Personal information
- Full name: Adam Lasse Björn Hellgren
- Born: 21 November 1990 (age 35) Västerås, Sweden
- Height: 6 ft 0 in (1.83 m)
- Sporting nationality: Sweden
- Residence: Västerås, Sweden
- Partner: Lovisa Bergsjö

Career
- College: Florida State University
- Turned professional: 2013
- Current tours: LIV Golf Asian Tour
- Former tours: Challenge Tour Nordic Golf League Swedish Golf Tour
- Professional wins: 8

Number of wins by tour
- Asian Tour: 1
- Other: 7

Achievements and awards
- Skandia Tour Order of Merit winner: 2010
- Swedish Golf Tour Order of Merit winner: 2015
- PGA of Sweden Future Fund Award: 2015

= Björn Hellgren =

Swedish professional golfer (born 1990)

Adam Lasse Björn Hellgren (born 21 November 1990) is a Swedish professional golfer who plays on the Asian Tour and LIV Golf League. He won the 2025 Saudi Open.
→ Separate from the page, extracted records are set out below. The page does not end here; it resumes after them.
Paper: PMC10637267
Source: Rummagene, which extracts columns of genes from supplementary tables. Genes are given as human symbols even where the study used another organism, and not in the table's order.

Column: pgad351_supplementary_data.docx-1-Gene_Symbol
Caption: of SREBP-1a and -2 that runs at slower mobility than SREBP-1c in NE (Fig. **S1A and B**)  Click here for additional data file
Genes (13): UFD1, MBTPS2, THRSP, LDLR, MBTPS1, SREBF1, SCD, NPLOC4, RHBDD1, SCAP, FADS1, VCP, SREBF2
Column: au4c00988_si_005.xlsx-Complete_list-Bar_2018
Genes (505): TMPO RPS10 KRT18 FNBP1L KHDRBS1 CEP112 DDX24 LAS1L U2SURP HSP90AA1 LARP7 AHNAK RPL4 ILF2 NOP2 MISP KHSRP PARP1 TLN1 MYBBP1A PHGDH GSDMA UQCRC1 SURF4 FASN WBP11 POR GPS1 EEF1A1 SPRR3 H1-6 ZNF280D SRRM2 ZSWIM8 SMARCA2 TNPO1 OGT NOP56 ANXA7 NAA16 CKAP5 LRRFIP1 GAPDH SH2D3C TOR1AIP1 AP3D1 KRT32 FEN1 SFN BASP1 SRBD1 SPTBN1 NPM1 COPB1 UBR4 SLC39A14 EIF3L SMC1A FLNA NCOA5 BLMH CCT2 LAMA1 ATP1A1 PGK1 DDX3X TUBB4B EIF4G1 DNAJC7 HNRNPAB ARMH4 ANXA1 FLG2 MED14 HNRNPK TPX2 RBM25 NABP1 PRSS1 FXR2 SRRT ROCK2 FARSA RPTOR EEF1G TOMM70 HNRNPM LIMA1 VASP CCT3 MCM3 SOX2 HSP90AB1 XPOT SLC2A1 ADSL YWHAZ SLC25A5 NUFIP2 NAT10 RPS16 ACP2 SEC31A IQGAP1 KIF2C ATP5F1A ELAVL3 H2AC12 JUP ALG10 NUP160 TFRC KRT13 ZC3HAV1 POF1B PCBP2 S100A9 SFPQ GTPBP4 HNRNPDL DDX5 GTF2I ANXA2 SVIL DCTN1 NUP98 COPA HEATR6 NUP155 NES SRPRA INF2 RANBP2 CDKN2AIP RPL6 YBX1 TACC2 MATR3 OSBPL8 FKBP15 EBP LMNB1 RPS3A CAVIN1 FANCE GOLIM4 NONO PARD3 TKT NOMO3 RPL13 TMEM229B H2BC12 NSUN2 GNL3 RECQL CAD LUC7L2 ATP2A2 VIM RPL8 SEPTIN7 KIF3C ILF3 LRPPRC TUBB ABCD3 MCM7 SCAMP3 RARS1 ARCN1 ANKFY1 SDHC SCAMP1 SMC4 RBMX SDHA CCT5 MED15 MTDH ARG1 TRMT1 RBM14 PTBP1 ROR2 MYH9 RBM4B GATAD2A RALY RNH1 DDX39A EIF4A3 NUP85 PCBP1 SRSF6 YWHAQ AURKA KTN1 TENM3 KDELR1 RXRB GHITM DNTTIP2 ACSL4 EPRS1 GEMIN4 KCNK10 CSN2 TTC38 KPNA2 BZW2 GOLGA2 KRT20 GCN1 KIF4A GOLT1B NOP58 AKAP9 PDLIM1 NLN LMNB2 DDX39B ASS1 TARDBP STT3B TUBA1C DNAH8 KIF11 KRT16 EIF4A1 BRIP1 SUPT5H SUPT16H RPS2 ACTB SLC7A5 ILK HNRNPUL1 IRF2BP2 PATJ LYZ ADAR GDA SLC25A3 MTA2 ABCF1 ITGB1 SNRNP200 RIF1 DARS1 KPNB1 HAT1 TGM1 GPRC5A G3BP2 CCAR1 AMY1A CLTC COL11A1 IARS1 SF3B1 TUBA1B PRPF6 HSPA1A HACD3 CCT7 WDHD1 LMNA TRIM28 PRKDC GATAD2B MEIS3 TOP1 NUCLEOLIN ZC3H11A DDX54 PRPF3 SLC1A3 IGF2BP1 S100A7 RUVBL1 EEF2 TES PAICS HNRNPL TAF15 XPO5 MAP4 EIF3E XRCC5 PSMC5 EZR LRRC8D NOC2L SF3A3 ZFR RHOXF1 DHX9 FUS ZFP3 DDX21 TTR HNRNPA3 SEMG1 PLEC CHD5 ZNF326 PKM NUP214 PLEKHA6 POU5F2 NFKBIB SMCHD1 CTNND1 APBB2 SF3A1 DHX15 SPAG5 CPA4 FOXK1 CUL4A SYNPO2L POLR2A COPG1 UTP14A LBR FUBP1 HNRNPH1 TUBB3 XPO1 MKI67 MCM6 HDLBP ABLIM1 ATP2C1 DDX47 LMAN1 HNRNPU SBSN SUCO RHBDF1 RPN1 PPP2R1A RRP1 RCC1 SLC39A7 EMD EIF4B GMPS TRIP13 DNMT1 PLRG1 OBSCN CCT4 DDX27 MCPH1 DDX1 SYMPK NUP188 KRT7 MYH10 POU2F2 SND1 RANGAP1 TXLNA SERBP1 GOLGB1 UPF1 MTHFD1 GAS2L2 LTBP3 TCP1 VPS35 UTP18 TRIM25 KCNS1 SMARCA5 HNRNPC SEPTIN9 HNRNPA0 DYNC1H1 EIF5B RUVBL2 SERPINB3 FMNL2 RBM15 SF3B2 SKOR1 CCT8 AASDH KIDINS220 RPS11 HSPA8 CST6 ZYX PFKM NUP205 HNRNPA1 DDX46 CDH7 SPTAN1 TSLIG3B RPL10 IMPDH2 NCBP3 SUPT6H DSP KRT15 DDX6 MAST2 PEX14 AIMP2 TPI1 PRDX1 EPPK1 NUMA1 EWSR1 ERCC5 KRT10 EFTUD2 DNAJA1 G3BP1 SETD5 HEATR5B KIF5B CAPRIN1 UBAP2 RRBP1 ETF1 KRT14 WTAP AHCTF1 CHERP FAM47B PRPF8 GEMIN5 LASP1 DBN1 PSIP1 MCM2 ACTN4 UBAP2L ADAM22 FSCN1 NUP133 PGD HSPD1 U2AF2 ECPAS HEATR1 YTHDF3 ACLY TCHH RBBP7 RFX6 UQCRC2 CTDSPL2 SLC4A1AP PABPC1 PEG10 EMC1 ASPH HAL SHOX2 FLG TPR SCYL2 IMMT FLNB LMO7 CLPTM1L NUP210 BCL9 MARCKS BCLAF1 MCM4 MAP7 CCNB1 BST2 MYH1 CENPF AHCY TOP2A SHC4 NFKB2 SEC61A1 SLC3A2 CANX HNRNPA2B1 FBXL14 HBD TBL3 PAWR CLTA EIF3C CSE1L HNRNPF HSPA9 DAZAP1 ACIN1 STAG3 DDX17 ABHD8 FABP5 PPP1R12A

Column: au4c00988_si_005.xlsx-Complete_list-Roux_2012
Genes (120): GPKOW PDCD5 TOP2A ZBTB33 RIF1 TMEM230 NUCLEOLIN NUP133 LMNB1 HNRNPA2B1 GPATCH1 CD2AP ZNF280C TPX2 LBR PML ALDH3A2 HCFC1 H4C7 HNRNPA0 PPM1G AHCTF1 PAPOLA FAM169A SRPRB TOX4 MKI67 NUP214 PCNP XRCC6 TMPO PDLIM3 C9orf78 LRRC59 TMEM201 MTDH LMNA U2SURP POM121 UBE2M PARP1 PCMT1 ACE GTF2F2 RBM10 RNF113A TFIP11 EMD FHL1 MASTL NPLOC4 BRIP1 GNL2 BAZ1B CRK SAP30BP TOR1AIP1 EIF5 ANLN DDX3X TAGLN2 NUMA1 PSME3IP1 LEMD3 THRAP3 SENP6 NUP155 GTF2A1 TRIM28 CTTN SENP1 TIPRL PGRMC2 NUP98 USP15 DDX46 CRKL NUP50 SUGP1 NONO WDR70 RANBP2 YKT6 HNRNPR RUVBL1 SF1 DDX42 ARPIN HNRNPA1 MRE11 DNAJC1 CCDC47 CISD2 SCML2 CHD8 FASN VRK2 CPSF6 MACROH2A1 TPR HP1BP3 WWOX CDKAL1 NELFE RANGAP1 LMNB2 MDC1 SUPT5H ESS2 SDCBP CDK16 STEEP1 SMARCA5 FUS PDAP1 NUP153 PCBP1 MCM3AP ORC2 FLNA

Column: au4c00988_si_005.xlsx-Complete_list-Kubben_2010
Genes (280): RAB5B TMEM43 UGDH RBBP7 PRPS2 DPM1 RAB7A SLC5A3 STAT1 DHRS7B FERMT2 TMX3 PSMD2 BCAP31 EIF2A CASP8AP2 LRP1 NSUN2 PPID P4HB POR ARPC5L TNPO1 RPN1 CAP1 HSPA4 MYH9 AIMP1 TMPO CAPZB H2AZ1 IFITM2 FSCN1 ESYT1 RAP2A CDK2 HNRNPH2 MXRA7 SOAT1 ANXA4 CERS2 SPCS3 CCT3 MPP1 H1-5 H1-4 ARF6 GSTO1 PSMD3 CCT6A LMNB2 TOR1AIP1 NUDCD2 HPRT1 ECPAS AP2A2 DOCK7 LEMD3 TMEM165 ACTA2 NUP133 IPO7 NUP98 RAB43 TRIM28 PYCR2 NUP160 PRKACB ARL2 NUP107 TMX1 LMO7 PABPC3 RBPMS2 SMARCA5 FLI1 NUP85 TARS1 STRBP RNF213 NRM TM9SF3 RAB23 TOP2B ARHGAP1 SPCS2 TIA1 NUP205 TWF1 PGRMC2 RAB2A TPM2 GET3 PPP1R12A PSMB5 NAPG XRCC6 NOMO1 LMNA ARPC1B PPIL1 NUP155 EPHX1 ERBIN PSME1 SLC3A2 SACM1L SUN1 SLC7A5 TPM1 VAMP2 ASPH CSK CBX1 H2AC20 OLA1 ADSS2 PSMD5 SLC29A1 PSMD1 HM13 VASP TUBB2A IARS1 ZMPSTE24 GGCX PCYT1A TCEA1 LMNB1 RIGI AP1B1 COPG1 JUP RAB10 SERBP1 DDX3Y ATP6V0D1 ARF1 SCAMP3 PITPNB SEC61A1 SEC31A CRMP1 YWHAG PRPS1L1 CTPS1 FRG1 ERO1A SET DHX36 RCC1 IK GNAO1 ATP6V1B2 FKBP11 HNRNPUL1 AHCTF1 PARP1 CISD2 CAPZA1 COLGALT1 RAB33B CTNND1 TTN GCN1 ARL8B VPS13C STRAP H1-3 COL3A1 CDIPT SYNE2 TOP2A PRRX2 PPP2R1A ANXA3 NUP153 DNAJA1 LUC7L GNAS RAB5A MACROH2A1 TUBB2B PNP DDOST RAB4A DYNC1H1 TAGLN NUP50 LMAN1 PGRMC1 H2AZ2 RDH11 PLOD3 COL1A2 MCM6 SART1 M6PR PPP1CB RBM45 CNN3 NSDHL CBX5 LRRC59 AHNAK2 GAA ATP2A2 PSMD8 RCC2 VPS35 USP7 AHCY VPS26A PSMA1 CYFIP1 XPO1 RBM4 HACD3 MBNL1 COPS7A UAP1L1 SAR1A RDX H2AX SSU72 COPB1 H3C10 MCM7 DCTN2 HSP90B1 AP2A1 CRABP1 PREP PSMD7 RBM10 GNAI2 COL12A1 PCOLCE PNN PITPNA PDIA3 MTAP LEMD2 ESD LARP4B H1-2 ACTG1 HSD17B12 LBR PDCD6IP SUN2 TPR DBNL RAB6B THBS1 EIF3I RAB18 NAPA EMD GNAI3 STT3B RAB14 RAB5C PSMB2 STAT3 UGGT1 SEC22B COL1A1 CORO1C PSMD11 SEC11A SAR1B SURF4 USE1 PCNA H2BC17 VRK2 TNPO2 FEN1 H2BC1
Column: 135740_0_supp_70428_p3qpd5.xlsx-Table_S7-Unnamed_6
Caption: Fig. S3
Genes (91): ANKRD13A, ANXA2, ARL8B, ASXL1, CAVIN1, CDK9, CLDN3, CLDN7, COPS2, CPD, CPNE3, CPNE8, CSDE1, DRG1, EIF3D, EIF3E, EMC2, EZR, GFUS, GNA13, GOSR1, GPRC5A, GPS1, H1-2, HAT1, HIVEP1, HTATIP2, INSR, INTS9, ITGB4, LMAN1, LSR, MFN2, MGAT5, MORF4L1, MYSM1, NDC1, NDFIP1, NEDD8, NUP50, NUP98, PCNX3, PKM, PPM1B, PPP2R2A, PSAT1, PSMC6, PYCR3, RAD23A, RAD23B, RNF216, RPL11, RPL19, RPL9, RPLP0, SC5D, SCARB1, SCFD1, SF3B2, SLC1A3, SLC35A2, SLC6A17, SLC7A11, SLC7A5, SLCO4A1, SMARCC1, SNW1, SRSF3, SUMO3, SYAP1, TDP2, TM9SF3, TMEM165, TMUB1, TNPO2, TOM1L2, TRIM28, TUBA1B, TUBB, TUBB4B, TUBB8, TXNL1, UBASH3B, UBE2D3, UBE2O, UBXN7, UCK2, VANGL1, XRCC5, YIPF4, ZPR1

==Early life and amateur career==
Hellgren was born in 1990 in Västerås. He played ice hockey on one of Sweden's premier teams until he was 15 years old, when he focused on golf.

Hellgren won the 2010 Order of Merit on the Skandia Tour, a Swedish under-21 circuit, after recording two victories, two runner-up finishes, and five other top-10s. He finished in second place after Jacob Glennemo at the Qualifying School for the 2011 Nordea Tour. He was runner-up behind Oscar Lengdén at the Swedish Junior Strokeplay Championship in 2011.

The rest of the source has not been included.